* **AIM OF THE TASK**: Repeat only part of the entries. Start at the line that has "pbpA (CLAUR_021050): Penicillin-binding" and keep going through the last line, exactly as given.

[Saved data entries]

A KEGG organism pathway
Organism: Clostridium felsineum DSM 793 (Prokaryotes > Bacteria > Clostridia > Clostridium)

Reactions:
  UDP-N-acetyl-alpha-D-glucosamine => UDP-N-acetyl-3-(1-carboxyvinyl)-D-glucosamine. Phosphoenolpyruvate + UDP-N-acetyl-alpha-D-glucosamine <=> UDP-N-acetyl-3-(1-carboxyvinyl)-D-glucosamine + Orthophosphate (R00660, EC 2.5.1.7). Catalysed by UDP-N-acetylglucosamine 1-carboxyvinyltransferase: murAB (CLAUR_030760), murAA (CLAUR_038130).
  UDP-N-acetyl-3-(1-carboxyvinyl)-D-glucosamine => UDP-N-acetylmuramate. UDP-N-acetylmuramate + NAD+ <=> UDP-N-acetyl-3-(1-carboxyvinyl)-D-glucosamine + NADH + H+ (R03191, EC 1.3.1.98). Catalysed by UDP-N-acetylmuramate dehydrogenase: murB (CLAUR_021010).
  UDP-N-acetylmuramate => UDP-N-acetylmuramoyl-L-alanine. ATP + UDP-N-acetylmuramate + L-Alanine <=> ADP + Orthophosphate + UDP-N-acetylmuramoyl-L-alanine (R03193, EC 6.3.2.8). Catalysed by UDP-N-acetylmuramate--alanine ligase: murC (CLAUR_034150).
  UDP-N-acetylmuramoyl-L-alanine => UDP-N-acetylmuramoyl-L-alanyl-D-glutamate. ATP + UDP-N-acetylmuramoyl-L-alanine + D-Glutamate <=> ADP + Orthophosphate + UDP-N-acetylmuramoyl-L-alanyl-D-glutamate (R02783, EC 6.3.2.9). Catalysed by UDP-N-acetylmuramoylalanine--D-glutamate ligase: murD (CLAUR_034520).
  UDP-N-acetylmuramoyl-L-alanyl-gamma-D-glutamyl-L-lysine + D-Alanyl-D-alanine => UDPMurNAc(oyl-L-Ala-D-gamma-Glu-L-Lys-D-Ala-D-Ala). ATP + UDP-N-acetylmuramoyl-L-alanyl-gamma-D-glutamyl-L-lysine + D-Alanyl-D-alanine <=> ADP + Orthophosphate + UDPMurNAc(oyl-L-Ala-D-gamma-Glu-L-Lys-D-Ala-D-Ala) (R04573, EC 6.3.2.10). Catalysed by UDP-N-acetylmuramoyl-tripeptide--D-alanyl-D-alanine ligase: murF (CLAUR_008770).
  UDPMurNAc(oyl-L-Ala-D-gamma-Glu-L-Lys-D-Ala-D-Ala) + di-trans,poly-cis-Undecaprenyl phosphate => MurAc(oyl-L-Ala-D-gamma-Glu-L-Lys-D-Ala-D-Ala)-diphospho-undecaprenol. UDPMurNAc(oyl-L-Ala-D-gamma-Glu-L-Lys-D-Ala-D-Ala) + di-trans,poly-cis-Undecaprenyl phosphate <=> UMP + MurAc(oyl-L-Ala-D-gamma-Glu-L-Lys-D-Ala-D-Ala)-diphospho-undecaprenol (R05629, EC 2.7.8.13). Catalysed by phospho-N-acetylmuramoyl-pentapeptide-transferase: mraY (CLAUR_008760).
  MurAc(oyl-L-Ala-D-gamma-Glu-L-Lys-D-Ala-D-Ala)-diphospho-undecaprenol => Undecaprenyl-diphospho-N-acetylmuramoyl-(N-acetylglucosamine)-L-alanyl-gamma-D-glutamyl-L-lysyl-D-alanyl-D-alanine. MurAc(oyl-L-Ala-D-gamma-Glu-L-Lys-D-Ala-D-Ala)-diphospho-undecaprenol + UDP-N-acetyl-alpha-D-glucosamine <=> Undecaprenyl-diphospho-N-acetylmuramoyl-(N-acetylglucosamine)-L-alanyl-gamma-D-glutamyl-L-lysyl-D-alanyl-D-alanine + UDP (R05662, EC 2.4.1.227). Catalysed by UDP-N-acetylglucosamine--N-acetylmuramyl-(pentapeptide) pyrophosphoryl-undecaprenol N-acetylglucosamine transferase: murG_2 (CLAUR_009910).
  Undecaprenyl-diphospho-N-acetylmuramoyl-(N-acetylglucosamine)-L-alanyl-gamma-D-glutamyl-L-lysyl-D-alanyl-D-alanine => Undecaprenyl-diphospho-N-acetylmuramoyl-(N-acetylglucosamine)-L-alanyl-D-isoglutaminyl-L-lysyl-D-alanyl-D-alanine. ATP + Undecaprenyl-diphospho-N-acetylmuramoyl-(N-acetylglucosamine)-L-alanyl-gamma-D-glutamyl-L-lysyl-D-alanyl-D-alanine + Ammonia <=> ADP + Orthophosphate + Undecaprenyl-diphospho-N-acetylmuramoyl-(N-acetylglucosamine)-L-alanyl-D-isoglutaminyl-L-lysyl-D-alanyl-D-alanine (R05030, EC 6.3.5.13). Catalysed by lipid II isoglutaminyl synthase (glutamine-hydrolysing): gatD (CLAUR_013980); lipid II isoglutaminyl synthase (glutamine-hydrolysing): murT (CLAUR_013970).
  UDP-N-acetylmuramoyl-L-alanyl-D-glutamate => UDP-N-acetylmuramoyl-L-alanyl-gamma-D-glutamyl-meso-2,6-diaminopimelate. ATP + UDP-N-acetylmuramoyl-L-alanyl-D-glutamate + meso-2,6-Diaminoheptanedioate <=> ADP + Orthophosphate + UDP-N-acetylmuramoyl-L-alanyl-gamma-D-glutamyl-meso-2,6-diaminopimelate (R02788, EC 6.3.2.13). Catalysed by UDP-N-acetylmuramoyl-L-alanyl-D-glutamate--2,6-diaminopimelate ligase: murE_1 (CLAUR_008780), murE_2 (CLAUR_039060).
  UDP-N-acetylmuramoyl-L-alanyl-gamma-D-glutamyl-meso-2,6-diaminopimelate + D-Alanyl-D-alanine => UDP-N-acetylmuramoyl-L-alanyl-D-glutamyl-6-carboxy-L-lysyl-D-alanyl-D-alanine. ATP + UDP-N-acetylmuramoyl-L-alanyl-gamma-D-glutamyl-meso-2,6-diaminopimelate + D-Alanyl-D-alanine <=> ADP + Orthophosphate + UDP-N-acetylmuramoyl-L-alanyl-D-glutamyl-6-carboxy-L-lysyl-D-alanyl-D-alanine (R04617, EC 6.3.2.10). Catalysed by UDP-N-acetylmuramoyl-tripeptide--D-alanyl-D-alanine ligase: murF.
  UDP-N-acetylmuramoyl-L-alanyl-D-glutamyl-6-carboxy-L-lysyl-D-alanyl-D-alanine + di-trans,poly-cis-Undecaprenyl phosphate => Undecaprenyl-diphospho-N-acetylmuramoyl-L-alanyl-D-glutamyl-meso-2,6-diaminopimeloyl-D-alanyl-D-alanine. UDP-N-acetylmuramoyl-L-alanyl-D-glutamyl-6-carboxy-L-lysyl-D-alanyl-D-alanine + di-trans,poly-cis-Undecaprenyl phosphate <=> UMP + Undecaprenyl-diphospho-N-acetylmuramoyl-L-alanyl-D-glutamyl-meso-2,6-diaminopimeloyl-D-alanyl-D-alanine (R05630, EC 2.7.8.13). Catalysed by phospho-N-acetylmuramoyl-pentapeptide-transferase: mraY.
  Undecaprenyl-diphospho-N-acetylmuramoyl-L-alanyl-D-glutamyl-meso-2,6-diaminopimeloyl-D-alanyl-D-alanine => Undecaprenyl-diphospho-N-acetylmuramoyl-(N-acetylglucosamine)-L-alanyl-D-glutamyl-meso-2,6-diaminopimeloyl-D-alanyl-D-alanine. Undecaprenyl-diphospho-N-acetylmuramoyl-L-alanyl-D-glutamyl-meso-2,6-diaminopimeloyl-D-alanyl-D-alanine + UDP-N-acetyl-alpha-D-glucosamine <=> Undecaprenyl-diphospho-N-acetylmuramoyl-(N-acetylglucosamine)-L-alanyl-D-glutamyl-meso-2,6-diaminopimeloyl-D-alanyl-D-alanine + UDP (R05032, EC 2.4.1.227). Catalysed by UDP-N-acetylglucosamine--N-acetylmuramyl-(pentapeptide) pyrophosphoryl-undecaprenol N-acetylglucosamine transferase: murG_2.
  UDP-N-acetyl-3-(1-carboxyvinyl)-D-glucosamine => UDP-N-acetylmuramate. UDP-N-acetylmuramate + NADP+ <=> UDP-N-acetyl-3-(1-carboxyvinyl)-D-glucosamine + NADPH + H+ (R03192, EC 1.3.1.98). Catalysed by UDP-N-acetylmuramate dehydrogenase: murB.
  D-Alanine <=> D-Alanyl-D-alanine. ATP + 2 D-Alanine <=> ADP + Orthophosphate + D-Alanyl-D-alanine (R01150, EC 6.3.2.4). Catalysed by D-alanine-D-alanine ligase: ddl (CLAUR_037810).
  trans,trans-Farnesyl diphosphate => di-trans,poly-cis-Undecaprenyl diphosphate. trans,trans-Farnesyl diphosphate + 8 Isopentenyl diphosphate <=> di-trans,poly-cis-Undecaprenyl diphosphate + 8 Diphosphate (R06447, EC 2.5.1.31). Catalysed by undecaprenyl diphosphate synthase: ispU (CLAUR_002590), uppS (CLAUR_007120).
  di-trans,poly-cis-Undecaprenyl diphosphate => di-trans,poly-cis-Undecaprenyl phosphate. di-trans,poly-cis-Undecaprenyl diphosphate + H2O <=> di-trans,poly-cis-Undecaprenyl phosphate + Orthophosphate (R05627, EC 3.6.1.27). Catalysed by undecaprenyl-diphosphatase: uppP_1 (CLAUR_013960), uppP_2 (CLAUR_021110); undecaprenyl-diphosphatase: CLAUR_000540, bcrC (CLAUR_044220).

Other genes on the map:
  mtgA (CLAUR_001610): Biosynthetic peptidoglycan transglycosylase [K05366; EC 2.4.99.28, 3.4.16.4]
  ftsW (CLAUR_008750): putative peptidoglycan glycosyltransferase FtsW [K03588; EC 2.4.99.28]
  rodA (CLAUR_021060): putative FtsW-like protein [K03588; EC 2.4.99.28]
  mrdB (CLAUR_011730): Peptidoglycan glycosyltransferase MrdB [K05837; EC 2.4.99.28]
  mrdA_1 (CLAUR_011770): Peptidoglycan D,D-transpeptidase MrdA [K05515; EC 3.4.16.4]
  mrdA_2 (CLAUR_011780): Peptidoglycan D,D-transpeptidase MrdA [K05515; EC 3.4.16.4]
  mrdA_3 (CLAUR_011790): Peptidoglycan D,D-transpeptidase MrdA [K05515; EC 3.4.16.4]
  mrdA_4 (CLAUR_011800): Peptidoglycan D,D-transpeptidase MrdA [K05515; EC 3.4.16.4]
  spoVD_1 (CLAUR_008790): Stage V sporulation protein D [K08384]
  pbpA (CLAUR_021050): Penicillin-binding protein A [K05364]
  dacF_1 (CLAUR_005940): D-alanyl-D-alanine carboxypeptidase DacF [K07258; EC 3.4.16.4]
  CLAUR_006000: hypothetical protein [K07258; EC 3.4.16.4]
  CLAUR_011580: hypothetical protein [K07258; EC 3.4.16.4]
  CLAUR_033050: hypothetical protein [K07260; EC 3.4.17.14]

The pathway described above: Peptidoglycan biosynthesis - Clostridium felsineum DSM 793
KEGG pathway caun00550
Class: Metabolism > Glycan biosynthesis and metabolism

* **SOLUTION TO THIS PROBLEM**:
  pbpA (CLAUR_021050): Penicillin-binding protein A [K05364]
  dacF_1 (CLAUR_005940): D-alanyl-D-alanine carboxypeptidase DacF [K07258; EC 3.4.16.4]
  CLAUR_006000: hypothetical protein [K07258; EC 3.4.16.4]
  CLAUR_011580: hypothetical protein [K07258; EC 3.4.16.4]
  CLAUR_033050: hypothetical protein [K07260; EC 3.4.17.14]

The pathway described above: Peptidoglycan biosynthesis - Clostridium felsineum DSM 793
KEGG pathway caun00550
Class: Metabolism > Glycan biosynthesis and metabolism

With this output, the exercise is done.